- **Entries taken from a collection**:
# RNA processing > RNA 3'-end processing > mRNA polyadenylation > Cleavage and Polyadenylation Specificity Factor (CPSF) complex > component CPSF100/Ydh1

Organism: Calamus simplicifolius
Source: MapMan bin assignment (PLAZA 5.0)

Genes assigned to this bin (1):
- CALSI_Maker00008471

Identifier: 16.3.1.2.2
Parent terms: is a RNA processing > RNA 3'-end processing > mRNA polyadenylation > Cleavage and Polyadenylation Specificity Factor (CPSF) complex
Traes_7DL_2FDA8200B, Traes_3AS_E6C20ED9C, Traes_2DL_18577A96D, Traes_6BL_B5FBA54D6, EPlTAEG00000002865, Traes_4DS_38262FB77, Traes_2BS_937465029, Traes_2DL_C29002F6A, TRAES3BF104500010CFD_TG, Traes_7AS_1135BEC74, Traes_1AL_582AD085A, Traes_1AL_3C18BA8E0, Traes_5DS_90FB4288A, Traes_7BS_AF2D07B3C, EPlTAEG00000001999, TRAES3BF070900070CFD_g, EPlTAEG00000007436, Traes_6AL_C4F195A0A, Traes_5AL_504E6CF1F, EPlTAEG00000009580, EPlTAEG00000004357, Traes_3DS_B18232005, Traes_1BL_B4C3711E5, Traes_4BL_B5F347660, EPlTAEG00000004383,
Traes_5DL_5FF44085D, EPlTAEG00000007642, Traes_1BL_244DA8D2D, Traes_3B_A469EBB0C, TRAES3BF175100060CFD_g, Traes_7AS_0736D3670, Traes_6DS_F5534777D, Traes_5DS_92A769DA3, Traes_7DL_7C5EAB9C9, Traes_7AS_164E878E5, Traes_5BL_EEB8BBB6B, Traes_1BL_BF01E5F89, EPlTAEG00000000811, Traes_5BL_161627D3D, Traes_7DS_15AE640A4, EPlTAEG00000007648, Traes_4AS_2D14000EC, Traes_6DL_841304DCB, Traes_1BL_C9A1527CB, Traes_2BL_023DC7075, Traes_1BS_E3A23001F, Traes_1AL_FC50A1181, Traes_5DL_D0BB78D4C, Traes_2AS_ABEE97E5C, EPlTAEG00000008910,
Traes_5BL_199A847E4, Traes_2DL_A876E723B, Traes_4AS_9C1CB8D5A, Traes_2DS_182B8C5C4, EPlTAEG00000005905, Traes_4DS_5F4DF3B75, Traes_4BL_04753421E, Traes_5DS_27E31FD8A, TRAES3BF033900030CFD_g, Traes_5DS_4859AC7D7, Traes_2BL_DA6EFC2ED, EPlTAEG00000008874, Traes_5DL_32AE8E2A6, Traes_2BL_C085E7F9A, Traes_4AS_EEB8BBB6B, Traes_5BL_C14205FF3, EPlTAEG00000008688, Traes_6AS_945E4CFF9, Traes_3DS_C155A8F0B, Traes_4DL_ED33A8070, Traes_4BL_7DFA8D59D, EPlTAEG00000007632, TRAES3BF191500020CFD_g, Traes_7DS_4509F00BD, Traes_2DS_6553FB0E2,
Traes_5DL_27372150C, Traes_2DS_1A1D6E73D, TRAES3BF048200020CFD_g, TRAES3BF010400070CFD_g, Traes_7AL_DEB86CB77, Traes_5BS_D0E007A8E, TRAES3BF093600140CFD_g, EPlTAEG00000005490, Traes_5BL_F1F1ABD3B, Traes_3DL_D5C165349, TRAES3BF274200060CFD_TG, Traes_3DL_4C8346668, Traes_7AS_80FBCDA271, TRAES3BF007300060CFD_g, TRAES3BF105700010CFD_g, Traes_4BS_D6EDC0DE1, Traes_6BS_1A236AFA9, Traes_1AS_EDD9E4A96, Traes_6AS_4D2E3A85C, Traes_3AL_D91A03B1C, Traes_5BS_F8C1EF344, Traes_3DL_ED4F942B4, TRAES3BF009500010CFD_RG, Traes_5DL_7A4E087D1, Traes_6BL_B4AC65E2B,
Traes_5BL_CB6155AD9, Traes_5DL_C47F92764, Traes_3B_1191E0824, Traes_4AL_272CFF824, EPlTAEG00000004491, Traes_3AL_BEA66FCF8, EPlTAEG00000007928, Traes_5BL_B1B876BCF, Traes_1AS_3E404D16E, EPlTAEG00000000893, Traes_4BL_A1E644C55, Traes_4AS_97D5BBDE7, Traes_7AL_2FF05F9D1, EPlTAEG00000009028, EPlTAEG00000003639, Traes_5AL_A9CF39101, Traes_1DS_0761D66A3, Traes_3AS_569C0B8FF, Traes_2DS_4F8518475, EPlTAEG00000004974, Traes_6AS_11466A986, Traes_5BS_4BDF479A61, Traes_6DS_121CC2DA9, Traes_5AS_E3F1EEC7A, Traes_3B_2857E5C6E1,
EPlTAEG00000009512, Traes_7AS_3C96469FE, EPlTAEG00000009422, Traes_3AS_CD1BB221B, TRAES3BF018400070CFD_g, Traes_5DL_DBE8E64C4, Traes_5BL_CE4B4C624, Traes_5AL_B2FF21D13, Traes_7DL_98F39C557, Traes_7BL_4DD3BEE56, Traes_6AS_04753421E, Traes_7BL_4E830DD9F, TRAES3BF098800170CFD_g, Traes_7DL_2F52DA66F, Traes_3DS_024168739, EPlTAEG00000008684, TRAES3BF101400010CFD_g, Traes_1DL_B38045FC5, Traes_2DS_D6B4D6BF8, EPlTAEG00000009299, Traes_3DS_754C42C06, Traes_7BL_8F11D3EDE, Traes_5AL_E6B01F2AD, EPlTAEG00000005866, Traes_3DS_EBBE6E76C,
EPlTAEG00000005743, Traes_7DL_B6B9EDB0B, Traes_5BL_9A625CB54, Traes_2DL_31CC876FD, Traes_4AL_D48452758, Traes_2DL_2169EBB35, TRAES3BF261600030CFD_g, TRAES3BF177500060CFD_g, Traes_6AS_3D4A54CC2, Traes_6DS_4E1AC6955, Traes_7DS_E70DBD2D7, Traes_2BL_B0E0A6C71, EPlTAEG00000002303, EPlTAEG00000006245, Traes_5BS_F1D5DF2F2, Traes_1BL_7513DC3F9, Traes_4AL_F6A292ACF, TRAES3BF171300020CFD_g, Traes_5DL_A75494E29, TRAES3BF045500070CFD_g, Traes_3B_C7A9765F3, EPlTAEG00000000995, TRAES3BF106100030CFD_g, Traes_2BS_7B8B83C30, Traes_1BL_D3B784B5F,
Traes_4AL_D6A5299A1, Traes_7DL_C351A98B2, Traes_5DL_F269EF70D, Traes_6DL_D6591AD2E, Traes_3DL_04753421E, Traes_3DS_63A16B99F, Traes_2BL_0AF92756E, Traes_1DS_46D04CCF9, Traes_2DL_7E9061D5D, TRAES3BF050800010CFD_g, Traes_4AL_7389CC4D6, Traes_6DL_C6E63ED1C, Traes_3DL_2795DC25B, Traes_2BL_EF8A95C4C, TRAES3BF090400010CFD_TG, Traes_7DL_12C61FC2D, EPlTAEG00000001702, Traes_7DS_8F089F2B8, EPlTAEG00000001774, Traes_5BL_4F92E2D2F, EPlTAEG00000010097, Traes_5BS_F5534777D, Traes_3DS_005C1E9DF, Traes_4DL_D6A136EF7, Traes_3AS_D20D841EC,
TRAES3BF081500020CFD_TG, Traes_2DL_C417E5A19, Traes_2AS_A3B1F8149, Traes_5DS_4EDBC13BB, Traes_6DL_24C16EA2B, Traes_5AL_8080B4ED5, Traes_7AL_A145AD691, Traes_6BL_6E72E953E1, EPlTAEG00000006400, Traes_5AL_A392958FC, EPlTAEG00000000049, Traes_1DL_6B975E5C4, EPlTAEG00000003441, Traes_2DL_9670ADDF8, EPlTAEG00000003074, TRAES3BF110100070CFD_g, Traes_1AL_49E0DCFBB, Traes_7AL_4A3378136, Traes_2BL_82FC435BF, Traes_4AL_B68D646B2, Traes_4BS_1C4FC7ACD, Traes_1DS_DB640E6311, EPlTAEG00000010067, TRAES3BF152900030CFD_g, Traes_7BL_8B348AE18,
Traes_4AL_8CD63784C, EPlTAEG00000005769, Traes_6BS_CC6E9FE39, Traes_6BL_5752477D4, Traes_1BS_E1EADB03B, TRAES3BF026200160CFD_g, Traes_1BS_1899E4F50, Traes_1DL_49D55FBB1, EPlTAEG00000008844, EPlTAEG00000000475, Traes_5BL_528AFDEC3, Traes_4BS_3DA553B97, EPlTAEG00000002626, Traes_2BL_C40D9FF51, EPlTAEG00000000955, Traes_4BL_C3E7B48E4, EPlTAEG00000007480, Traes_1BL_3E97FDCCD, TRAES3BF057800050CFD_g, Traes_6AL_F248DBCCB, Traes_7AS_ADA694FCE, TRAES3BF114000080CFD_g, TRAES3BF041300110CFD_g, Traes_7AS_889EA70E11, Traes_6DS_4BC72ACEF,
Traes_2BL_07F7DD7BD, Traes_2AS_F5D9E6F7B, Traes_7BS_DB305006A, Traes_2AS_F5534777D1, Traes_2DL_E4D244E7D, Traes_1BL_F5534777D2, EPlTAEG00000006285, Traes_5DL_9E57D5944, EPlTAEG00000006166, Traes_1BL_5838C5EE4, Traes_5BL_29E67A946, Traes_5BS_8939F7BF0, Traes_6AS_B212BB762, TRAES3BF069600200CFD_g, Traes_7DS_E9958F5DC, TRAES3BF102000010CFD_TG, EPlTAEG00000001770, TRAES3BF101100010CFD_g, EPlTAEG00000010052, Traes_4BL_30DAAFF6A, Traes_5AL_A751CA7E5, EPlTAEG00000001485, Traes_5DL_7F3ABFDD6, Traes_2BS_F7DCC979B, EPlTAEG00000008397,
Glyoxylate and dicarboxylate metabolism in Rhodoferax fermentans JCM 7819
Subsystem of EMBL GEMs Rhodoferax fermentans JCM 7819, a genome-scale metabolic model of Rhodoferax fermentans JCM 7819. It holds 3 reactions and 7 genes.
The model file names no subsystems; reactions are grouped by the subsystem or pathway that their identifiers have in BiGG, VMH, KEGG or MetaCyc.

- Glycolate + O2 → Glyoxylate + Hydrogen peroxide in the cytosol. Glycolate oxidase (EC 1.1.3.15), encoded by WP_078366793.1 or (WP_078364562.1 and WP_078365445.1 and WP_078365446.1).
- Glyoxylate + H2O + Nicotinamide adenine dinucleotide → 2 H+ + Nicotinamide adenine dinucleotide - reduced + Oxalate in the cytosol. Glyoxylate oxidase, encoded by WP_078363959.1 or WP_078364784.1.
- Glycine + H2O + O2 → Glyoxylate + Hydrogen peroxide + Ammonium in the cytosol. Glycine oxidase (EC 1.4.3.19, 1.4.3.3), encoded by WP_078364551.1.
Pathway: Biosynthesis of unsaturated fatty acids - Stutzerimonas zhaodongensis
KEGG pathway pzd01040
Organism: Stutzerimonas zhaodongensis (Prokaryotes > Bacteria > other Gammaproteobacteria > Stutzerimonas)
Class: Metabolism > Lipid metabolism

Reactions
Palmitoyl-CoA => Hexadecanoic acid. Palmitoyl-CoA + H2O <=> CoA + Hexadecanoic acid (R01274, EC 3.1.2.2, 3.1.2.20, 3.1.2.-). Catalysed by acyl-CoA thioesterase I: KQ248_13995; acyl-CoA thioesterase II: tesB (KQ248_08605); acyl-CoA thioesterase: KQ248_06210.
Stearoyl-CoA => Oleoyl-CoA. Stearoyl-CoA + 2 Ferrocytochrome b5 + Oxygen + 2 H+ <=> Oleoyl-CoA + 2 Ferricytochrome b5 + 2 H2O (R02222, EC 1.14.19.1). Catalysed by stearoyl-CoA desaturase (Delta-9 desaturase): KQ248_05130.
Palmitoyl-CoA => Palmitoleoyl-CoA. Palmitoyl-CoA + 2 Ferrocytochrome b5 + Oxygen + 2 H+ <=> Palmitoleoyl-CoA + 2 Ferricytochrome b5 + 2 H2O (R12173, EC 1.14.19.1). Catalysed by stearoyl-CoA desaturase (Delta-9 desaturase): KQ248_05130.
Other glycan degradation - Fervidobacterium ngatamarikiense
KEGG pathway fng00511
Organism: Fervidobacterium ngatamarikiense (Prokaryotes > Bacteria > Thermotogota > Fervidobacterium)
Only part of this genome's gene assignments is listed here.
Class: Metabolism > Glycan biosynthesis and metabolism

[Genes]
* JM64_07950: alpha-mannosidase [K01191; EC 3.2.1.24]
Dopamine biosynthesis in Mohoua ochrocephala

Class: Catecholamine biosynthesis. Proteins placed by automatic annotation (unreviewed entries).

Other members. Genes: Th_0 (MOHOCH_R06325, A0A7K7XLK4)
One subsystem of EMBL GEMs Desulfovibrio vulgaris str Miyazaki F, a genome-scale metabolic model of Desulfovibrio vulgaris str Miyazaki F: 22 reactions and 30 genes.
The model file names no subsystems; reactions are grouped by the subsystem or pathway that their identifiers have in BiGG, VMH, KEGG or MetaCyc.

- D-Erythrose 4-phosphate + H2O + Phosphoenolpyruvate => 2-Dehydro-3-deoxy-D-arabino-heptonate 7-phosphate + Phosphate in the cytosol. 3-deoxy-D-arabino-heptulosonate 7-phosphate synthetase (EC 2.5.1.54), no gene assigned.
- 2-Dehydro-3-deoxy-D-arabino-heptonate 7-phosphate => 3-Dehydroquinate + Phosphate in the cytosol. 3-dehydroquinate synthase (EC 4.2.3.4), no gene assigned.
- 3-Dehydroquinate => 3-Dehydroshikimate + H2O in the cytosol. 3-dehydroquinate dehydratase, irreversible (EC 4.2.1.10), encoded by WP_012611524.1.
- 3-Dehydroshikimate + H+ + NADPH <=> NADP+ + Shikimate in the cytosol. Shikimate dehydrogenase (EC 1.1.1.282), encoded by WP_012613080.1.
- ATP + Shikimate => ADP + H+ + Shikimate 5-phosphate in the cytosol. Shikimate kinase (EC 2.7.1.71), encoded by WP_012612116.1 or WP_012612541.1.
- Phosphoenolpyruvate + Shikimate 5-phosphate <=> 5-O-(1-Carboxyvinyl)-3-phosphoshikimate + Phosphate in the cytosol. 3-phosphoshikimate 1-carboxyvinyltransferase (EC 2.5.1.19), encoded by WP_012612869.1.
- 5-O-(1-Carboxyvinyl)-3-phosphoshikimate => Chorismate + Phosphate in the cytosol. Chorismate synthase (EC 4.2.3.5), encoded by WP_012612539.1.
- Chorismate + L-Glutamine => Anthranilate + L-Glutamate + H+ + Pyruvate in the cytosol. Anthranilate synthase (EC 4.1.3.27), encoded by WP_012612866.1 or WP_041728477.1 or WP_081437303.1 or (WP_012612866.1 and WP_041728477.1).
- Anthranilate + 5-Phospho-alpha-D-ribose 1-diphosphate => Diphosphate + N-(5-Phospho-D-ribosyl)anthranilate in the cytosol. Anthranilate phosphoribosyltransferase (EC 2.4.2.18), encoded by WP_012612865.1 or WP_012612866.1 or WP_015945950.1 or WP_041728477.1.
- N-(5-Phospho-D-ribosyl)anthranilate => 1-(2-Carboxyphenylamino)-1-deoxy-D-ribulose 5-phosphate in the cytosol. Phosphoribosylanthranilate isomerase (irreversible) (EC 5.3.1.24), encoded by WP_012612088.1 or WP_012612863.1.
- 1-(2-Carboxyphenylamino)-1-deoxy-D-ribulose 5-phosphate + H+ => C'-(3-Indolyl)-glycerol 3-phosphate + CO2 + H2O in the cytosol. Indole-3-glycerol-phosphate synthase (EC 4.1.1.48), encoded by WP_012612863.1.
- C'-(3-Indolyl)-glycerol 3-phosphate + L-Serine => Glyceraldehyde 3-phosphate + H2O + L-Tryptophan in the cytosol. Tryptophan synthase (indoleglycerol phosphate) (EC 4.2.1.20), encoded by WP_041728469.1 or (WP_041728469.1 and WP_041728769.1).
- C'-(3-Indolyl)-glycerol 3-phosphate => Glyceraldehyde 3-phosphate + Indole in the cytosol. Tryptophan synthase (indoleglycerol phosphate) (EC 4.2.1.20), encoded by WP_041728469.1.
- Indole + L-Serine => H2O + L-Tryptophan in the cytosol. Tryptophan synthase (indole) (EC 4.2.1.20), encoded by WP_012612862.1 or WP_041728769.1.
- 2-Oxoglutarate + L-Phenylalanine <=> L-Glutamate + Phenylpyruvate in the cytosol. Phenylalanine transaminase (EC 2.6.1.9), encoded by WP_012611512.1 or WP_012612054.1 or WP_012612690.1 or WP_012613313.1 or WP_012613377.1 or WP_012613412.1 or WP_015946509.1 or WP_015946620.1.
- 2-Oxoglutarate + L-Tyrosine <=> 3-(4-Hydroxyphenyl)pyruvate + L-Glutamate in the cytosol. Tyrosine transaminase (EC 2.6.1.1, 2.6.1.5, 2.6.1.57), encoded by WP_012611512.1 or WP_012612054.1 or WP_012612690.1 or WP_012613313.1 or WP_012613412.1 or WP_015946509.1 or WP_015946620.1.
- 3-(4-Hydroxyphenyl)pyruvate + CoA + Ferredoxin (oxidized form 4:2) <=> CO2 + H+ + 4 Hydroxyphenylacetyl CoA C29H42N7O18P3S + Ferredoxin (reduced form 4:2) in the cytosol. Indolepyruvate ferredoxin oxidoreductase (hydroxyphenylpyvurate), encoded by WP_007525344.1 and WP_012613170.1 and WP_012613171.1 and WP_012613172.1.
- CoA + Phenylpyruvate + Ferredoxin (oxidized form 4:2) <=> CO2 + H+ + Phenylacetyl-CoA + Ferredoxin (reduced form 4:2) in the cytosol. Indolepyruvate ferredoxin oxidoreductase (phenylpyvurate), encoded by WP_007525344.1 and WP_012613170.1 and WP_012613171.1 and WP_012613172.1.
- CoA + Indolepyruvate + Ferredoxin (oxidized form 4:2) <=> CO2 + H+ + Ferredoxin (reduced form 4:2) + S-2-(indol-3-yl)acetyl-CoA in the cytosol. Indolepyruvate ferredoxin oxidoreductase, encoded by WP_007525344.1 and WP_012613170.1 and WP_012613171.1 and WP_012613172.1.
- Chorismate => Prephenate in the cytosol. Chorismate mutase (EC 5.4.99.5), encoded by WP_012612868.1 or WP_049761753.1.
- NAD+ + Prephenate => 3-(4-Hydroxyphenyl)pyruvate + CO2 + NADH in the cytosol. Prephenate dehydrogenase (EC 1.3.1.12), encoded by WP_012612868.1.
- H+ + Prephenate => CO2 + H2O + Phenylpyruvate in the cytosol. Prephenate dehydratase (EC 4.2.1.91), encoded by WP_049761753.1.

Genes: WP_012612865.1, WP_012612866.1, WP_015945950.1, WP_041728477.1, WP_081437303.1, WP_012612868.1, WP_049761753.1, WP_012612539.1, WP_012611524.1, WP_012612863.1, WP_007525344.1, WP_012613170.1, WP_012613171.1, WP_012613172.1, WP_012611512.1, WP_012612054.1, WP_012612690.1, WP_012613313.1, WP_012613377.1, WP_012613412.1, WP_015946509.1, WP_015946620.1, WP_012612088.1, WP_012612869.1, WP_012613080.1, WP_012612116.1, WP_012612541.1, WP_041728469.1, WP_041728769.1, WP_012612862.1

Subsystem: Tyrosine, Tryptophan, and Phenylalanine Metabolism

- **WORK REQUIRED**:
Show each line in the data where the string "Tryptophan" appears.

- **RESULT OF THIS EXERCISE**:
- C'-(3-Indolyl)-glycerol 3-phosphate + L-Serine => Glyceraldehyde 3-phosphate + H2O + L-Tryptophan in the cytosol. Tryptophan synthase (indoleglycerol phosphate) (EC 4.2.1.20), encoded by WP_041728469.1 or (WP_041728469.1 and WP_041728769.1).
- C'-(3-Indolyl)-glycerol 3-phosphate => Glyceraldehyde 3-phosphate + Indole in the cytosol. Tryptophan synthase (indoleglycerol phosphate) (EC 4.2.1.20), encoded by WP_041728469.1.
- Indole + L-Serine => H2O + L-Tryptophan in the cytosol. Tryptophan synthase (indole) (EC 4.2.1.20), encoded by WP_012612862.1 or WP_041728769.1.
Subsystem: Tyrosine, Tryptophan, and Phenylalanine Metabolism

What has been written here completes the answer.